Records from a data source:
## Isoleucine biosynthesis, pyruvate => 2-oxobutanoate (module M00535, partly present)
1) Pyruvate => (R)-2-Methylmalate. Reaction R07399. No gene of this genome is placed on this step.
2) (R)-2-Methylmalate => 2-Methylmaleate. (R)-2-Methylmalate <=> 2-Methylmaleate + H2O (R03896, EC 4.2.1.35). Catalysed by 3-isopropylmalate/(R)-2-methylmalate dehydratase large subunit: leuC; 3-isopropylmalate/(R)-2-methylmalate dehydratase small subunit: leuD.
3) 2-Methylmaleate => D-erythro-3-Methylmalate. 2-Methylmaleate + H2O <=> D-erythro-3-Methylmalate (R03898, EC 4.2.1.35). Catalysed by 3-isopropylmalate/(R)-2-methylmalate dehydratase large subunit: leuC; 3-isopropylmalate/(R)-2-methylmalate dehydratase small subunit: leuD.
4) D-erythro-3-Methylmalate => 2-Oxobutanoate. 2-Oxobutanoate + CO2 + NADH + H+ <=> D-erythro-3-Methylmalate + NAD+ (R00994, EC 1.1.1.85). Catalysed by 3-isopropylmalate dehydrogenase: G7068_00235, G7068_15120.

## Further reactions
- L-Aspartate => 4-Phospho-L-aspartate. ATP + L-Aspartate <=> ADP + 4-Phospho-L-aspartate (R00480, EC 2.7.2.4). Catalysed by aspartate kinase: G7068_12635.
- 4-Phospho-L-aspartate => L-Aspartate 4-semialdehyde. L-Aspartate 4-semialdehyde + Orthophosphate + NADP+ <=> 4-Phospho-L-aspartate + NADPH + H+ (R02291, EC 1.2.1.11). Catalysed by aspartate-semialdehyde dehydrogenase: G7068_12640.
- 2-Oxoglutarate <=> L-Glutamate. L-Alanine + 2-Oxoglutarate <=> Pyruvate + L-Glutamate (R00258, EC 2.6.1.2). Catalysed by alanine-synthesizing transaminase: G7068_10655.
- Links 2-Oxoglutarate + L-Phenylalanine and L-Glutamate + Phenylpyruvate. L-Phenylalanine + 2-Oxoglutarate <=> Phenylpyruvate + L-Glutamate (R00694, EC 2.6.1.1). Catalysed by aspartate aminotransferase: G7068_07470.
- Links 2-Oxoglutarate + L-Tyrosine and L-Glutamate + 3-(4-Hydroxyphenyl)pyruvate. L-Tyrosine + 2-Oxoglutarate <=> 3-(4-Hydroxyphenyl)pyruvate + L-Glutamate (R00734, EC 2.6.1.1). Catalysed by aspartate aminotransferase: G7068_07470.
- 2-Oxoglutarate => Succinyl-CoA. 2-Oxoglutarate + CoA + NAD+ <=> Succinyl-CoA + CO2 + NADH + H+ (R08549, EC 1.2.1.105). Catalysed by dihydrolipoyl dehydrogenase: lpdA (G7068_01350); multifunctional 2-oxoglutarate metabolism enzyme: G7068_05110.
- 2-Oxoadipate => Glutaryl-CoA. 2-Oxoadipate + CoA + NAD+ <=> Glutaryl-CoA + CO2 + NADH + H+ (R01933, EC 1.2.1.-). Catalysed by dihydrolipoyl dehydrogenase: lpdA.
- Pyruvate => Acetyl-CoA. Pyruvate + CoA + NAD+ <=> Acetyl-CoA + CO2 + NADH + H+ (R00209, EC 1.2.1.104). Catalysed by pyruvate dehydrogenase E1 component: aceE (G7068_01550); dihydrolipoyl dehydrogenase: lpdA; pyruvate dehydrogenase E2 component (dihydrolipoyllysine-residue acetyltransferase): sucB (G7068_01355).
- 3-Methyl-2-oxobutanoic acid => 2-Methylpropanoyl-CoA. 3-Methyl-2-oxobutanoic acid + CoA + NAD+ <=> 2-Methylpropanoyl-CoA + CO2 + NADH + H+ (R01210, EC 1.2.1.25). Catalysed by 2-oxoisovalerate dehydrogenase E1 component subunit alpha: G7068_09590, pdhA (G7068_10230); 2-oxoisovalerate dehydrogenase E1 component subunit beta: G7068_09595, G7068_10225; dihydrolipoyl dehydrogenase: lpdA; 2-oxoisovalerate dehydrogenase E2 component (dihydrolipoyl transacylase): G7068_09600, G7068_10220.
- 2-Oxobutanoate <=> (S)-2-Aminobutanoate. (S)-2-Aminobutanoate + 2-Oxoglutarate <=> 2-Oxobutanoate + L-Glutamate (R10991, EC 2.6.1.42). Catalysed by branched-chain amino acid aminotransferase: G7068_15125.
- (S)-3-Methyl-2-oxopentanoic acid => (S)-2-Methylbutanoyl-CoA. (S)-3-Methyl-2-oxopentanoic acid + CoA + NAD+ <=> (S)-2-Methylbutanoyl-CoA + CO2 + NADH + H+ (R03171, EC 1.2.1.25). Catalysed by 2-oxoisovalerate dehydrogenase E1 component subunit alpha: G7068_09590, pdhA; 2-oxoisovalerate dehydrogenase E1 component subunit beta: G7068_09595, G7068_10225; dihydrolipoyl dehydrogenase: lpdA; 2-oxoisovalerate dehydrogenase E2 component (dihydrolipoyl transacylase): G7068_09600, G7068_10220.
- Oxaloacetate <=> L-Aspartate. L-Aspartate + 2-Oxoglutarate <=> Oxaloacetate + L-Glutamate (R00355, EC 2.6.1.1). Catalysed by aspartate aminotransferase: G7068_07470.
- alpha-Isopropylmalate => (2R,3S)-3-Isopropylmalate. (2R,3S)-3-Isopropylmalate <=> alpha-Isopropylmalate (R10170, EC 4.2.1.33). Catalysed by 3-isopropylmalate/(R)-2-methylmalate dehydratase large subunit: leuC; 3-isopropylmalate/(R)-2-methylmalate dehydratase small subunit: leuD.
- (2R,3S)-3-Isopropylmalate => 4-Methyl-2-oxopentanoate. (2R,3S)-3-Isopropylmalate + NAD+ <=> 4-Methyl-2-oxopentanoate + CO2 + NADH + H+ (R10052, EC 1.1.1.85). Catalysed by 3-isopropylmalate dehydrogenase: G7068_00235, G7068_15120.
- 4-Methyl-2-oxopentanoate <=> L-Leucine. L-Leucine + 2-Oxoglutarate <=> 4-Methyl-2-oxopentanoate + L-Glutamate (R01090, EC 2.6.1.42). Catalysed by branched-chain amino acid aminotransferase: G7068_15125.
- 4-Methyl-2-oxopentanoate => 3-Methylbutanoyl-CoA. 4-Methyl-2-oxopentanoate + CoA + NAD+ <=> 3-Methylbutanoyl-CoA + CO2 + NADH + H+ (R01651, EC 1.2.1.25). Catalysed by 2-oxoisovalerate dehydrogenase E1 component subunit alpha: G7068_09590, pdhA; 2-oxoisovalerate dehydrogenase E1 component subunit beta: G7068_09595, G7068_10225; dihydrolipoyl dehydrogenase: lpdA; 2-oxoisovalerate dehydrogenase E2 component (dihydrolipoyl transacylase): G7068_09600, G7068_10220.
- 2-(2'-Methylthio)ethylmalic acid <=> 3-(2'-Methylthio)ethylmalic acid (R08620, EC 4.2.1.170). Catalysed by 3-isopropylmalate/(R)-2-methylmalate dehydratase large subunit: leuC.
- Links 2-Oxo-5-methylthiopentanoic acid and Homomethionine. 2-Oxo-5-methylthiopentanoic acid + L-Amino acid <=> Homomethionine + 2-Oxo acid (R08622, EC 2.6.1.-). Catalysed by branched-chain amino acid aminotransferase: G7068_15125.
- 2-(3'-Methylthio)propylmalic acid <=> 3-(3'-Methylthio)propylmalic acid (R08624, EC 4.2.1.170). Catalysed by 3-isopropylmalate/(R)-2-methylmalate dehydratase large subunit: leuC.
- Links 2-Oxo-6-methylthiohexanoic acid and Dihomomethionine. 2-Oxo-6-methylthiohexanoic acid + L-Amino acid <=> Dihomomethionine + 2-Oxo acid (R08626, EC 2.6.1.-). Catalysed by branched-chain amino acid aminotransferase: G7068_15125.
- 2-(4'-Methylthio)butylmalic acid <=> 3-(4'-Methylthio)butylmalic acid (R08628, EC 4.2.1.170). Catalysed by 3-isopropylmalate/(R)-2-methylmalate dehydratase large subunit: leuC.
- 2-(5'-Methylthio)pentylmalic acid <=> 3-(5'-Methylthio)pentylmalic acid (R08634, EC 4.2.1.170). Catalysed by 3-isopropylmalate/(R)-2-methylmalate dehydratase large subunit: leuC.
- 2-(6'-Methylthio)hexylmalic acid <=> 3-(6'-Methylthio)hexylmalic acid (R08641, EC 4.2.1.170). Catalysed by 3-isopropylmalate/(R)-2-methylmalate dehydratase large subunit: leuC.
- 2-(7'-Methylthio)heptylmalic acid <=> 3-(7'-Methylthio)heptylmalic acid (R08645, EC 4.2.1.170). Catalysed by 3-isopropylmalate/(R)-2-methylmalate dehydratase large subunit: leuC.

■ What is being asked ■
If a line of the data contains the string "Phospho", count it; then give the total alone.

■ Expected output ■
2